### PROBLEM REQUIREMENTS
When a line of the listing below has the string "reactions" in it, copy that line.

### TASK INPUTS

1496.6008 (emmamglass/ProbioticsAndWomensHealth): Exchange and demand reactions
Organism: Clostridioides difficile
49 reactions.

Boundary reactions, extracellular, both ways: BIOT; L-Valine; Citrulline; L-Tryptophan; Thiamin; Riboflavin; Fe2+; L-Histidine; Thyminose; Folate; Deoxycytidine; Phosphate; Mn2+; Adenosine; Pyridoxol; L-Methionine; L-Proline; Cl-; Tetrathionate; Citrate; Ca2+; D-Fructose; K+; Na+; L-Phenylalanine; Co2+; Mg; Oxaloacetate; L-Leucine; PAN; H+; H2O; Sulfite; methymenaquinol 7; L-Alanine; L-Arginine; L-Asparagine; L-Aspartate; L-Cysteine; L-Glutamine; L-Glutamate; Glycine; L-Isoleucine; L-Lysine; L-Serine; L-Threonine; L-Tyrosine; D-Glucose.
Boundary reactions, cytosol, leaves the system: Biomass.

### ANSWER SECTION
1496.6008 (emmamglass/ProbioticsAndWomensHealth): Exchange and demand reactions
49 reactions.
Boundary reactions, extracellular, both ways: BIOT; L-Valine; Citrulline; L-Tryptophan; Thiamin; Riboflavin; Fe2+; L-Histidine; Thyminose; Folate; Deoxycytidine; Phosphate; Mn2+; Adenosine; Pyridoxol; L-Methionine; L-Proline; Cl-; Tetrathionate; Citrate; Ca2+; D-Fructose; K+; Na+; L-Phenylalanine; Co2+; Mg; Oxaloacetate; L-Leucine; PAN; H+; H2O; Sulfite; methymenaquinol 7; L-Alanine; L-Arginine; L-Asparagine; L-Aspartate; L-Cysteine; L-Glutamine; L-Glutamate; Glycine; L-Isoleucine; L-Lysine; L-Serine; L-Threonine; L-Tyrosine; D-Glucose.
Boundary reactions, cytosol, leaves the system: Biomass.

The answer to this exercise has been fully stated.